(Items from a data source)
***
Biotin metabolism in Helicobacter pylori GAM260Bi
Subsystem of AGORA2 Helicobacter pylori GAM260Bi, a genome-scale metabolic model of Helicobacter pylori GAM260Bi, version 2.01. It holds 8 reactions and 7 genes.
Reactions are grouped by the subsystem they have in other AGORA2 strains.

1. 8-amino-7-oxononanoate synthase (AOXSr), EC 2.3.1.47
   L-alanine + proton + Pimeloyl-CoA <=> 8-Amino-7-oxononanoate + Carbon dioxide + Coenzyme A  (cytoplasm)

2. adenosylmethionine-8-amino-7-oxononanoate transaminase (AMAOTr), EC 2.6.1.62
   8-Amino-7-oxononanoate + S-Adenosyl-L-methionine <=> S-Adenosyl-4-methylthio-2-oxobutanoate + 7,8-Diaminononanoate  (cytoplasm)
   Genes: 1159045.3.133.peg

3. dethiobiotin synthase (DBTS), EC 6.3.3.3
   ATP + Carbon dioxide + 7,8-Diaminononanoate => ADP + Dethiobiotin + 3 proton + hydrogenphosphate  (cytoplasm)
   Genes: 1159045.3.1071.peg

4. Biotin synthase (BTS4), EC 2.8.1.6
   S-Adenosyl-L-methionine + Dethiobiotin + Sulfur => Biotin + 5-Deoxyadenosine + proton + L-methionine  (cytoplasm)
   Genes: 1159045.3.649.peg

5. Biotin sulfoxide reductase (BSORx), EC 1.-.-.-
   d-biotin d-sulfoxide + proton + Nicotinamide adenine dinucleotide - reduced => Biotin + Water + Nicotinamide adenine dinucleotide  (cytoplasm)
   Genes: HMPREF1417_RS08625

6. Biotin sulfoxide reductase (BSORy), EC 1.-.-.-
   d-biotin d-sulfoxide + proton + Nicotinamide adenine dinucleotide phosphate - reduced => Biotin + Water + Nicotinamide adenine dinucleotide phosphate  (cytoplasm)
   Genes: HMPREF1417_RS08625

7. biotin-carboxyl-carrier-protein:carbon-dioxide ligase (ADP-forming) (BTNCLi)
   Holocarboxylase (biotin covalent bound to Lys residue of apoC) + ATP + Bicarbonate => ADP + Carboxybiotin-carboxyl-carrier protein + proton + hydrogenphosphate  (cytoplasm)
   Genes: HMPREF1417_RS09045 and unknown genes and HMPREF1417_RS09040

8. Malonyl-CoA methyltransferase BioC (MALCOAMT), EC 2.1.1.197
   S-Adenosyl-L-methionine + Malonyl-CoA => S-Adenosyl-L-homocysteine + Malonyl-CoA methyl ester  (cytoplasm)
   Genes: 1159045.3.1186_2.peg

Genes: 1159045.3.133.peg, HMPREF1417_RS08625, HMPREF1417_RS09045, HMPREF1417_RS09040, 1159045.3.649.peg, 1159045.3.1071.peg, 1159045.3.1186_2.peg
One subsystem of The Consensus Genome-Scale Metabolic Model of Yeast (hongzhonglu/digital_cell_course), a genome-scale metabolic model of Saccharomyces cerevisiae S288C: 3 reactions.

reaction | equation | compartment | EC | gene rule | PMID
H+ transport, mitochondrion-mitochondrial membrane | H+ [mitochondrion] <=> H+ [mitochondrial membrane] | several | - | - | -
glycerol 3-phosphate transport, mitochondrion-mitochondrial membrane | glycerol 3-phosphate [mitochondrion] <=> glycerol 3-phosphate [mitochondrial membrane] | several | - | - | -
diphosphate transport, mitochondrion-mitochondrial membrane | diphosphate [mitochondrion] <=> diphosphate [mitochondrial membrane] | several | - | - | -

Subsystem: Transport [m, mm]
Cysteine and methionine metabolism in Ilumatobacter coccineus
Subsystem of 467094.0 (lanl/friendlyNets), a genome-scale metabolic model of Ilumatobacter coccineus. It holds 6 reactions and 6 genes.
The model file names no subsystems; reactions are grouped by the subsystem or pathway that their identifiers have in BiGG, VMH, KEGG or MetaCyc.

reaction | equation | compartment | EC | gene rule | PMID
rxn00647_c0: L-Cysteine:2-oxoglutarate aminotransferase | 2-Oxoglutarate + L-Cysteine <-> Mercaptopyruvate + L-Glutamate | cytosol | 2.6.1.1, 2.6.1.3 | PIE31615.1 or PIE33996.1 | -
rxn01303_c0: Acetyl-CoA:L-homoserine O-acetyltransferase | L-Homoserine + Acetyl-CoA -> O-Acetyl-L-homoserine + CoA | cytosol | 2.3.1.31 | PIE33086.1 | -
rxn00452_c0: S-Adenosyl-L-methionine:L-homocysteine S-methyltransferase | S-Adenosyl-L-methionine + Homocysteine -> S-Adenosyl-homocysteine + L-Methionine + H+ | cytosol | 2.1.1.10 | PIE32925.1 | -
rxn00141_c0: S-Adenosyl-L-homocysteine hydrolase | H2O + S-Adenosyl-homocysteine -> Homocysteine + Adenosine | cytosol | 3.3.1.1 | - | -
rxn00126_c0: ATP:L-methionine S-adenosyltransferase | H2O + ATP + L-Methionine -> Phosphate + PPi + S-Adenosyl-L-methionine + H+ | cytosol | 2.5.1.6 | PIE33959.1 | -
rxn00456_c0: L-methionine methanethiol-lyase (deaminating;2-oxobutanoate-forming) | H2O + L-Methionine <-> MTTL + NH3 + 2-Oxobutyrate | cytosol | 4.4.1.11 | PIE31901.1 | -

Genes: PIE32925.1, PIE33959.1, PIE31615.1, PIE33996.1, PIE33086.1, PIE31901.1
***
**What is needed**
Taking the entries above, restate exactly those lines that fall between the line with "2. adenosylmethionine-8-amino-7-oxononanoate transaminase" and the line with "6. Biotin sulfoxide", keeping both of those lines too.

**Exercise answer**
2. adenosylmethionine-8-amino-7-oxononanoate transaminase (AMAOTr), EC 2.6.1.62
   8-Amino-7-oxononanoate + S-Adenosyl-L-methionine <=> S-Adenosyl-4-methylthio-2-oxobutanoate + 7,8-Diaminononanoate  (cytoplasm)
   Genes: 1159045.3.133.peg

3. dethiobiotin synthase (DBTS), EC 6.3.3.3
   ATP + Carbon dioxide + 7,8-Diaminononanoate => ADP + Dethiobiotin + 3 proton + hydrogenphosphate  (cytoplasm)
   Genes: 1159045.3.1071.peg

4. Biotin synthase (BTS4), EC 2.8.1.6
   S-Adenosyl-L-methionine + Dethiobiotin + Sulfur => Biotin + 5-Deoxyadenosine + proton + L-methionine  (cytoplasm)
   Genes: 1159045.3.649.peg

5. Biotin sulfoxide reductase (BSORx), EC 1.-.-.-
   d-biotin d-sulfoxide + proton + Nicotinamide adenine dinucleotide - reduced => Biotin + Water + Nicotinamide adenine dinucleotide  (cytoplasm)
   Genes: HMPREF1417_RS08625

6. Biotin sulfoxide reductase (BSORy), EC 1.-.-.-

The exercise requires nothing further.